● WHAT YOU WILL DO: Take the data below and extract the lines from the one with "MNXR4653_i: D-Ribulose-5-phosphate 3-epimerase" to the one with "MNXR35757_i: alpha-D-Glucose 6-phosphate", inclusive, exactly as written.
=== Section Start ===
Pentose phosphate pathway in Thioalkalivibrio nitratireducens (strain DSM 14787 / UNIQEM 213 / ALEN2)
Subsystem of Path2Models BMID000000142488, a genome-scale metabolic model of Thioalkalivibrio nitratireducens (strain DSM 14787 / UNIQEM 213 / ALEN2). It holds 15 reactions and 16 genes.
The model assigns no subsystems; reactions are grouped by the KEGG pathway of their KEGG reaction. Arrows are two-way because the pipeline did not curate directions.

reaction | equation | compartment | EC | gene rule | PMID
MNXR2184_i: D-fructose-1,6-bisphosphate D-glyceraldehyde-3-phosphate-lyase (glycerone-phosphate-forming) | D-fructofuranose 1,6-bisphosphate(4-) <-> D-glyceraldehyde 3-phosphate + glycerone phosphate | intracellular | 4.1.2.13 | TVNIR_0344 or TVNIR_3070 | -
MNXR56324_i: Sedoheptulose-7-phosphate:D-glyceraldehyde-3-phosphate glycolaldehyde transferase | sedoheptulose 7-phosphate(2-) + D-glyceraldehyde 3-phosphate <-> D-xylulose 5-phosphate(2-) + D-ribose 5-phosphate | intracellular | 2.2.1.1 | TVNIR_0340 | -
MNXR55861_i: ATP:D-ribose-5-phosphate diphosphotransferase | H(+) + AMP + 5-phosphoribosyl diphosphate <-> ATP + D-ribose 5-phosphate | intracellular | 2.7.6.1 | TVNIR_2673 | -
MNXR55894_i: D-ribose-5-phosphate aldose-ketose-isomerase | D-ribulose 5-phosphate(2-) <-> D-ribose 5-phosphate | intracellular | 5.3.1.20, 5.3.1.6 | TVNIR_1039 | -
MNXR55844_i: D-Ribose 1,5-phosphomutase | alpha-D-ribose 1-phosphate(2-) <-> D-ribose 5-phosphate | intracellular | 5.4.2.2, 5.4.2.7 | TVNIR_0061 or TVNIR_1448 | -
MNXR4653_i: D-Ribulose-5-phosphate 3-epimerase | D-xylulose 5-phosphate(2-) <-> D-ribulose 5-phosphate(2-) | intracellular | 5.1.3.1 | TVNIR_0352 | -
MNXR2793_i: 6-phospho-D-gluconate:NADP+ 2-oxidoreductase (decarboxylating) | CO(2) + D-ribulose 5-phosphate(2-) + NADPH <-> 6-phosphonatooxy-D-gluconate + NADP(+) | intracellular | 1.1.1.-, 1.1.1.44 | TVNIR_2824 | -
MNXR4190_i: 6-Phospho-D-glucono-1,5-lactone lactonohydrolase | H2O + 6-O-phosphono-D-glucono-1,5-lactone <-> H(+) + 6-phosphonatooxy-D-gluconate | intracellular | 3.1.1.31 | TVNIR_2826 | -
MNXR2456_i: D-glucose-6-phosphate:NADP+ 1-oxidoreductase | H(+) + 6-O-phosphono-D-glucono-1,5-lactone + NADPH <-> NADP(+) + beta-D-glucose 6-phosphate(2-) | intracellular | 1.1.1.49 | TVNIR_2825 | -
MNXR6501_i: alpha-D-Glucose 6-phosphate ketol-isomerase | alpha-D-glucose 6-phosphate(2-) <-> beta-D-glucose 6-phosphate(2-) | intracellular | 5.1.3.15, 5.3.1.9 | TVNIR_2808 | -
MNXR35646_i: D-Fructose 6-phosphate:D-glyceraldehyde-3-phosphate glycolaldehyde transferase | D-xylulose 5-phosphate(2-) + D-erythrose 4-phosphate(2-) <-> D-glyceraldehyde 3-phosphate + beta-D-fructofuranose 6-phosphate(2-) | intracellular | 2.2.1.1 | TVNIR_0340 | -
MNXR39694_i: ATP:D-fructose-6-phosphate 1-phosphotransferase | H(+) + D-fructofuranose 1,6-bisphosphate(4-) + ADP <-> ATP + beta-D-fructofuranose 6-phosphate(2-) | intracellular | 2.7.1.11 | TVNIR_3623 or TVNIR_3771 or TVNIR_1507 or TVNIR_3769 | -
MNXR39683_i: D-Fructose-1,6-bisphosphate 1-phosphohydrolase | H2O + D-fructofuranose 1,6-bisphosphate(4-) <-> beta-D-fructofuranose 6-phosphate(2-) + phosphate | intracellular | 3.1.3.11 | TVNIR_1507 or TVNIR_3769 or TVNIR_3623 or TVNIR_3771 | -
MNXR35757_i: alpha-D-Glucose 6-phosphate ketol-isomerase | beta-D-fructofuranose 6-phosphate(2-) <-> alpha-D-glucose 6-phosphate(2-) | intracellular | 5.3.1.9 | TVNIR_2808 | -
MNXR39702_i: ADP:D-fructose-6-phosphate 1-phosphotransferase | H(+) + AMP + D-fructofuranose 1,6-bisphosphate(4-) <-> ADP + beta-D-fructofuranose 6-phosphate(2-) | intracellular | 2.7.1.146 | TVNIR_1507 or TVNIR_3623 or TVNIR_3769 or TVNIR_3771 | -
=== Section End ===
● YOUR RESPONSE:
MNXR4653_i: D-Ribulose-5-phosphate 3-epimerase | D-xylulose 5-phosphate(2-) <-> D-ribulose 5-phosphate(2-) | intracellular | 5.1.3.1 | TVNIR_0352 | -
MNXR2793_i: 6-phospho-D-gluconate:NADP+ 2-oxidoreductase (decarboxylating) | CO(2) + D-ribulose 5-phosphate(2-) + NADPH <-> 6-phosphonatooxy-D-gluconate + NADP(+) | intracellular | 1.1.1.-, 1.1.1.44 | TVNIR_2824 | -
MNXR4190_i: 6-Phospho-D-glucono-1,5-lactone lactonohydrolase | H2O + 6-O-phosphono-D-glucono-1,5-lactone <-> H(+) + 6-phosphonatooxy-D-gluconate | intracellular | 3.1.1.31 | TVNIR_2826 | -
MNXR2456_i: D-glucose-6-phosphate:NADP+ 1-oxidoreductase | H(+) + 6-O-phosphono-D-glucono-1,5-lactone + NADPH <-> NADP(+) + beta-D-glucose 6-phosphate(2-) | intracellular | 1.1.1.49 | TVNIR_2825 | -
MNXR6501_i: alpha-D-Glucose 6-phosphate ketol-isomerase | alpha-D-glucose 6-phosphate(2-) <-> beta-D-glucose 6-phosphate(2-) | intracellular | 5.1.3.15, 5.3.1.9 | TVNIR_2808 | -
MNXR35646_i: D-Fructose 6-phosphate:D-glyceraldehyde-3-phosphate glycolaldehyde transferase | D-xylulose 5-phosphate(2-) + D-erythrose 4-phosphate(2-) <-> D-glyceraldehyde 3-phosphate + beta-D-fructofuranose 6-phosphate(2-) | intracellular | 2.2.1.1 | TVNIR_0340 | -
MNXR39694_i: ATP:D-fructose-6-phosphate 1-phosphotransferase | H(+) + D-fructofuranose 1,6-bisphosphate(4-) + ADP <-> ATP + beta-D-fructofuranose 6-phosphate(2-) | intracellular | 2.7.1.11 | TVNIR_3623 or TVNIR_3771 or TVNIR_1507 or TVNIR_3769 | -
MNXR39683_i: D-Fructose-1,6-bisphosphate 1-phosphohydrolase | H2O + D-fructofuranose 1,6-bisphosphate(4-) <-> beta-D-fructofuranose 6-phosphate(2-) + phosphate | intracellular | 3.1.3.11 | TVNIR_1507 or TVNIR_3769 or TVNIR_3623 or TVNIR_3771 | -
MNXR35757_i: alpha-D-Glucose 6-phosphate ketol-isomerase | beta-D-fructofuranose 6-phosphate(2-) <-> alpha-D-glucose 6-phosphate(2-) | intracellular | 5.3.1.9 | TVNIR_2808 | -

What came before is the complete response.